Last weekend some 150 viewers flocked to Lewa't ‘Oza (For a time of need), the Doum storytelling event at the Rawabet Theatre. Written and performed by participants in the celebrated novelist Sahar Al-Mougy's Seshet creative writing workshop, part of the Doum Cultural Foundation programme, the show featured nine talents who owned the stage. Scenes from the heart of Upper Egypt interweaved with invented characters, a liberating haircut or a haunting tango: such images and motifs filled up the theatre as the tales unfolded. They reflected the cherished memories and joyful refrains in which the performers-writers take refuge in the time of need to which the title refers. This is the Seshet group's third storytelling performance. The first took place last Ramadan, unveiling one of the most remarkable phenomena to have emerged on the cultural scene in recent times. The group was originally made up of 50 writers, and many of these chose to perform their stories.
“Storytelling is an intriguing art for writers,” Al-Mougy, the director and trainer of Seshet, explained. “They feel the presence of an audience to whom they must deliver the story through other means. They must understand the text anew, and find ways to set free their capacity to express feelings.”
Al-Mougy went on to explain how storytelling gave her a new understanding of her own body “and its amazing ways of expressing itself” including the ability of the eyes to reflect feelings. That is to name but a few enjoyable and illuminating tools a storyteller has to use. “Transforming writers into storytellers is no easy task,” Al-Mougy said, “but it was certainly fun. The Seshat writers were very willing and open. This is why the experience has been fruitful. It is because of their enthusiasm for being trained in a different field, which eventually benefits them both as writers and as human beings. In storytelling, we also come to see what we have written in a different light and understand it and feel it with fresh eyes.”
Storytelling is perhaps the oldest art form. Over the centuries it has been eroded by a progress route increasingly at odds with the power and beauty of the unaided imagination.

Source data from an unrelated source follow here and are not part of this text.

Thiamine metabolism - Vibrio sp. J383
KEGG pathway viz00730
Organism: Vibrio sp. J383 (Prokaryotes > Bacteria > other Gammaproteobacteria > Vibrio)
Only part of this genome's gene assignments is listed here.
Class: Metabolism > Metabolism of cofactors and vitamins

Reactions:
- Adenylyl-[sulfur-carrier protein] => Thiocarboxy-[sulfur-carrier protein]. [Enzyme]-S-sulfanylcysteine + Adenylyl-[sulfur-carrier protein] + Reduced acceptor <=> AMP + Thiocarboxy-[sulfur-carrier protein] + [Enzyme]-cysteine + Acceptor (R07461, EC 2.8.1.4). Catalysed by tRNA uracil 4-sulfurtransferase: thiI (M4S28_13865).
- L-Tyrosine => Iminoglycine. L-Tyrosine + S-Adenosyl-L-methionine + Reduced acceptor <=> Iminoglycine + 4-Cresol + 5'-Deoxyadenosine + L-Methionine + Acceptor (R10246, EC 4.1.99.19). Catalysed by 2-iminoacetate synthase: thiH (M4S28_01000).
- Aminoimidazole ribotide => 4-Amino-2-methyl-5-(phosphooxymethyl)pyrimidine. Aminoimidazole ribotide + S-Adenosyl-L-methionine <=> 4-Amino-2-methyl-5-(phosphooxymethyl)pyrimidine + 5'-Deoxyadenosine + L-Methionine + Formate + CO (R03472, EC 4.1.99.17). Catalysed by phosphomethylpyrimidine synthase: thiC (M4S28_01025).
- Thiamin monophosphate => Thiamin diphosphate. ATP + Thiamin monophosphate <=> ADP + Thiamin diphosphate (R00617, EC 2.7.4.16). Catalysed by thiamine-monophosphate kinase: thiL (M4S28_13905).
- 5-(2-Hydroxyethyl)-4-methylthiazole => 4-Methyl-5-(2-phosphooxyethyl)thiazole. ATP + 5-(2-Hydroxyethyl)-4-methylthiazole <=> ADP + 4-Methyl-5-(2-phosphooxyethyl)thiazole (R04448, EC 2.7.1.50). Catalysed by hydroxyethylthiazole kinase: thiM (M4S28_21305).

Modules complete in this genome:
- Thiamine salvage pathway, HMP/HET => TMP (M00899)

In Egypt today, though still somewhat limited in its scope, the art is practised in a wide range of traditional and contemporary registers (from the Upper Egyptian bard Said Al-Dawi, who knows over a million verses of the Hilaliya epic by heart, to experimental and feminist forums). It has been popularised by El Warsha Theatre Company, whose founding director Hassan Al-Geretly was a major force in bolstering up and reviving the form. In the meantime the National Folklore Archive has documented and preserved folk tales from the four corners of Egypt. Efforts to instigate and sustain storytelling in Egypt have borne fruit. This year marks the second Doum National Storytelling Festival in Qena, an Upper Egyptian province where folk storytelling is deeply rooted. Run by the Doum Cultural Foundation, the festival featured over 10 independent storytelling troupes performing in coffee houses and on the streets, roaming around the villages to tell their stories. It also included storytelling from Nubia and the Siwa Oasis, voices rarely herd on the Egyptian cultural scene.
But none of this is particularly surprising. As novelist and founding member of Doum Khaled Al-Khamisy explained, “The social-cultural movements in egypt over the last ten years reflected the people's immense need to express themselves whether through writing, storytelling or simply standing on a stage and sharing their life's experiences – open-mic events, and the like.”
Al-Khamisy added that this was partly what drove him to concentrate on reviving storytelling, with the Doum Cultural Foundation aiming for “a democratisation of knowledge, passing knowledge to the greatest number of people possible”. A simple and direct but also deep form, storytelling reflects Doum's philosophy of accessible knowledge. For Al-Khamisy, storytelling is also a raw form of art, however, superseded by more complex and beautiful art forms, but it remains one of humanity's primordial urges. That urge, Al-Khamisy insists, should be abandoned to its fate as folk heritage but should be saved and nurtured so that it can live and grow.